_ACTION ITEM_
Search the entries below. Return every line that has "chemical" in it.

══════════════════════════════

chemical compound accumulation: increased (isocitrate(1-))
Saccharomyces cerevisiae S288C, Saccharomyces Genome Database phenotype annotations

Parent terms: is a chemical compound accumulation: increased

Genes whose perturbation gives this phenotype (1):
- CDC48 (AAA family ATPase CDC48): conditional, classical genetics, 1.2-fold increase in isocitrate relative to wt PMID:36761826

══════════════════════════════

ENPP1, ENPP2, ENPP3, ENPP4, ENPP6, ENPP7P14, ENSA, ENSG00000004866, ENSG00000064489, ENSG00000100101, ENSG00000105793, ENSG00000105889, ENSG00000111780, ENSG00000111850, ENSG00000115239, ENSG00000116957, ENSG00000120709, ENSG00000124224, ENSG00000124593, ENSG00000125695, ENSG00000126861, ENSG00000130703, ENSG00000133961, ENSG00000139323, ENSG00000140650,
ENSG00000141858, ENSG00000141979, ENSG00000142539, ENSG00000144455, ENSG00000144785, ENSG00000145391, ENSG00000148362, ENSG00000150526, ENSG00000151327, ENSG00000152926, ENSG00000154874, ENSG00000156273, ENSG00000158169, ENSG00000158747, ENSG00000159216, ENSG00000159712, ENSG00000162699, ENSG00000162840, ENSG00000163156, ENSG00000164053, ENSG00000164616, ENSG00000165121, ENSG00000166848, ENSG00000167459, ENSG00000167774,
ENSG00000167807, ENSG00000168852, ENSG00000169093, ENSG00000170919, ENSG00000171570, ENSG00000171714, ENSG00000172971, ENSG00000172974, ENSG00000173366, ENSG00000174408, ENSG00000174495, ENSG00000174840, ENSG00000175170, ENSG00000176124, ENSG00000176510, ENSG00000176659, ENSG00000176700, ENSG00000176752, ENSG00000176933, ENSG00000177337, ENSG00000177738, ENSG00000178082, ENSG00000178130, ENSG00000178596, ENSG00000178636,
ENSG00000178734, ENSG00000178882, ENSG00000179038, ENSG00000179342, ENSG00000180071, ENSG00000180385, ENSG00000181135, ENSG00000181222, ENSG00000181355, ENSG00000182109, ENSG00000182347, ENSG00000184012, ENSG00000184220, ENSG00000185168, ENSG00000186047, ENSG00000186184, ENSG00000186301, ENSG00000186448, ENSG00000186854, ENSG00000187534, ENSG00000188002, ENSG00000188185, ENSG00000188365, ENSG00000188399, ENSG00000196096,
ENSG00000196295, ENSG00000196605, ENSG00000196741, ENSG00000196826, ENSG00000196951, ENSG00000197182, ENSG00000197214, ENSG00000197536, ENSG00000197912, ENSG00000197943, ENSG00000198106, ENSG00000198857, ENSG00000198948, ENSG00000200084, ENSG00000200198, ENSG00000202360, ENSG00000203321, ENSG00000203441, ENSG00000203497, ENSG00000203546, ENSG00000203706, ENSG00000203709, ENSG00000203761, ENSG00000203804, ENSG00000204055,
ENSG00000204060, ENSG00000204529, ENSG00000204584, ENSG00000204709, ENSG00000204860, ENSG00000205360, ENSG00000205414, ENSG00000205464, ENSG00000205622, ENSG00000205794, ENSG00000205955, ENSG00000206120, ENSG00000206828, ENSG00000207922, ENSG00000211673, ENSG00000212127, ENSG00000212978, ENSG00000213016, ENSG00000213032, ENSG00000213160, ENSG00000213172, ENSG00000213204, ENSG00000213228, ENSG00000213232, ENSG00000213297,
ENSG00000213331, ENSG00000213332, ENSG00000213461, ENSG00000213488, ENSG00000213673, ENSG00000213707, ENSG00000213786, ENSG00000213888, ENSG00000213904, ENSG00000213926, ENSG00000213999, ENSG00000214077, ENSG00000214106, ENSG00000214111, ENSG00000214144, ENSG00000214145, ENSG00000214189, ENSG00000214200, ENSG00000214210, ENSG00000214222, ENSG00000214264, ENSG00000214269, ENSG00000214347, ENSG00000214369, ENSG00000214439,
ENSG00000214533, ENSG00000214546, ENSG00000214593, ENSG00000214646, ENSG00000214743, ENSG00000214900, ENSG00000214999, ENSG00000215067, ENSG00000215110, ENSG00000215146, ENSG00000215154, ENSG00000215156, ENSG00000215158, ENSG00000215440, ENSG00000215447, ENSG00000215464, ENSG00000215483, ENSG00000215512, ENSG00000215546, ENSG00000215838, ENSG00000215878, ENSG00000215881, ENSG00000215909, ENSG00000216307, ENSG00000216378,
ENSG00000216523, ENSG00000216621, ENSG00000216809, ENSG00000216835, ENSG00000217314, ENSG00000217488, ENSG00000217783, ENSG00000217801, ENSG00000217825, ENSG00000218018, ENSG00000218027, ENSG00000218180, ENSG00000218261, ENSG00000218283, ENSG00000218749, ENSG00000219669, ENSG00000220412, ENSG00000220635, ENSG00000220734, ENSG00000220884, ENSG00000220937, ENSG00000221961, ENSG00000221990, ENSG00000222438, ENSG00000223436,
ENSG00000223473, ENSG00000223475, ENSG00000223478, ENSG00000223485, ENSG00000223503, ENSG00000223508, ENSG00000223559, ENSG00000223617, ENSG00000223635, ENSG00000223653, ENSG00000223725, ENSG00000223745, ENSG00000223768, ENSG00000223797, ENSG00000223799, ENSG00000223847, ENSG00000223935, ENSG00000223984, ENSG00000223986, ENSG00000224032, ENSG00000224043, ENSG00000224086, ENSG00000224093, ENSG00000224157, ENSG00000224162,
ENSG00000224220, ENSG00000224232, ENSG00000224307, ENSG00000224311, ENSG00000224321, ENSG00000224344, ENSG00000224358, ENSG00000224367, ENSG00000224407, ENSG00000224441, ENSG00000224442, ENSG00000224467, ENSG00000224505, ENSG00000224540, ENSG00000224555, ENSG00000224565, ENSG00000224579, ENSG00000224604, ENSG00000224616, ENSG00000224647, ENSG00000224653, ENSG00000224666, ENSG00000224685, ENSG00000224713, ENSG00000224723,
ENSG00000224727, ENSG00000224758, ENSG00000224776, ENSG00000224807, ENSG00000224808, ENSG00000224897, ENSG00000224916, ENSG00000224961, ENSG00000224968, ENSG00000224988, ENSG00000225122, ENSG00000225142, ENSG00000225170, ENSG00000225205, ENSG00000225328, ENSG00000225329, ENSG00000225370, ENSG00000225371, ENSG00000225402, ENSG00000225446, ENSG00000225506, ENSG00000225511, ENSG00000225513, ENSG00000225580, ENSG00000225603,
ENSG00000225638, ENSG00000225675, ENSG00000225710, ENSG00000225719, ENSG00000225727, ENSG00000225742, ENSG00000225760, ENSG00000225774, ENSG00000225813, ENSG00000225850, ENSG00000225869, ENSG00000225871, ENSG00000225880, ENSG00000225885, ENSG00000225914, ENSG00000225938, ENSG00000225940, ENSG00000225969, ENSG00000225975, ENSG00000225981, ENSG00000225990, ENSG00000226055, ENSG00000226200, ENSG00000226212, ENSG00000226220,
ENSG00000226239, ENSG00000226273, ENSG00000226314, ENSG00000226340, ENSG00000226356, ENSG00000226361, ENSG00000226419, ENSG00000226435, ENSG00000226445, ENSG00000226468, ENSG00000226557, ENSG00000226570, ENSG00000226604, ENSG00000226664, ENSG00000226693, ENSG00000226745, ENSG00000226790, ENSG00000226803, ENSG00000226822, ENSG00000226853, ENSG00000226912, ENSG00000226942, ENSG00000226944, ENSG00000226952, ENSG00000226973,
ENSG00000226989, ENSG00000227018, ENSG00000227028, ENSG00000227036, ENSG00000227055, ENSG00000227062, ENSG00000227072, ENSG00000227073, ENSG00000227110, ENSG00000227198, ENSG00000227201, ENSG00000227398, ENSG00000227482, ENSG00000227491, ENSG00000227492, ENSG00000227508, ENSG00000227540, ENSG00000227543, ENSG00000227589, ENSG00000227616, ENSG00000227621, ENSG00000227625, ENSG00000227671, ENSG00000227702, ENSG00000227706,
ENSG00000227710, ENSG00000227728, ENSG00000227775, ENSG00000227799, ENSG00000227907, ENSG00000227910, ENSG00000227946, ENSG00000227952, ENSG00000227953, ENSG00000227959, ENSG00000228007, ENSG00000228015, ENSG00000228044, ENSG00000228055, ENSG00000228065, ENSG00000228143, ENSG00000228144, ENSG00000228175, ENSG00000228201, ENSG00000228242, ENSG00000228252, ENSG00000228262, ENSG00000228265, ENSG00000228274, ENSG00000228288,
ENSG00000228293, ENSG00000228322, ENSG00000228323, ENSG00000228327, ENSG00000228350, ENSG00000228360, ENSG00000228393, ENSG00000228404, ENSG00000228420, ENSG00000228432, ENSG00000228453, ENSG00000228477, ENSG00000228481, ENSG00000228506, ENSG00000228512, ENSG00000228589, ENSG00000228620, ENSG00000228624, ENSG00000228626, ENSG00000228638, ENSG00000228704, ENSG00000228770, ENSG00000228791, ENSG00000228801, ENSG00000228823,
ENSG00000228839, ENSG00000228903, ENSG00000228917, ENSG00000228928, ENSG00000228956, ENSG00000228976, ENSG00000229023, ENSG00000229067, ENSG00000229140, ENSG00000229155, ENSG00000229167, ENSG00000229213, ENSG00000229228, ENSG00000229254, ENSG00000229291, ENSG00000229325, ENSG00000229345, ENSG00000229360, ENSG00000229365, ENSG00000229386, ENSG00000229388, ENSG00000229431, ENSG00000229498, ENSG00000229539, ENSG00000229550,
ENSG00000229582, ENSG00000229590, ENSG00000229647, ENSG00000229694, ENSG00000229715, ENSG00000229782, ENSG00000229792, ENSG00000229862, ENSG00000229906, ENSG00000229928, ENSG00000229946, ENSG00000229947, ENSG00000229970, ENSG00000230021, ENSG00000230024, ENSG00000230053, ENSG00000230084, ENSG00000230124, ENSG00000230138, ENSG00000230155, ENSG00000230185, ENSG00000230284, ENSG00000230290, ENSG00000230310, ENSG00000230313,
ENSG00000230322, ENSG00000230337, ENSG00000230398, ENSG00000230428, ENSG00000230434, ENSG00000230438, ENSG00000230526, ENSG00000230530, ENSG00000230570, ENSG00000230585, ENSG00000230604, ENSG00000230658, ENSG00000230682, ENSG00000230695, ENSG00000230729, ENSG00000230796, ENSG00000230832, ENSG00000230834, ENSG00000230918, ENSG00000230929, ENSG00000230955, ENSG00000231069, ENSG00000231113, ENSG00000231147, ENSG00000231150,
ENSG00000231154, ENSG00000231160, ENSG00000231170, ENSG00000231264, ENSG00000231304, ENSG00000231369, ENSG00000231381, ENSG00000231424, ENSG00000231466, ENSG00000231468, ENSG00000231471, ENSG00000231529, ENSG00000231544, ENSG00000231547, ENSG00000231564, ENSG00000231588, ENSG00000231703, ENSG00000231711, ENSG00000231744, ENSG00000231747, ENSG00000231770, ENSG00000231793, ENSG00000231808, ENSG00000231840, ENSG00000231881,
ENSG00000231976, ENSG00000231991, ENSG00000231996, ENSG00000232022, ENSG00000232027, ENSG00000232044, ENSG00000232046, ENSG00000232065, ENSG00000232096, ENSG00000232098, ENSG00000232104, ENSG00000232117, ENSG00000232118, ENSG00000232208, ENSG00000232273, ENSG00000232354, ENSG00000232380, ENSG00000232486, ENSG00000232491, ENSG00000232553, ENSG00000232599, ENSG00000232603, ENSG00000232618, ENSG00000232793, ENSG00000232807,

══════════════════════════════

_OUTPUT FOR THIS TASK_
chemical compound accumulation: increased (isocitrate(1-))
Parent terms: is a chemical compound accumulation: increased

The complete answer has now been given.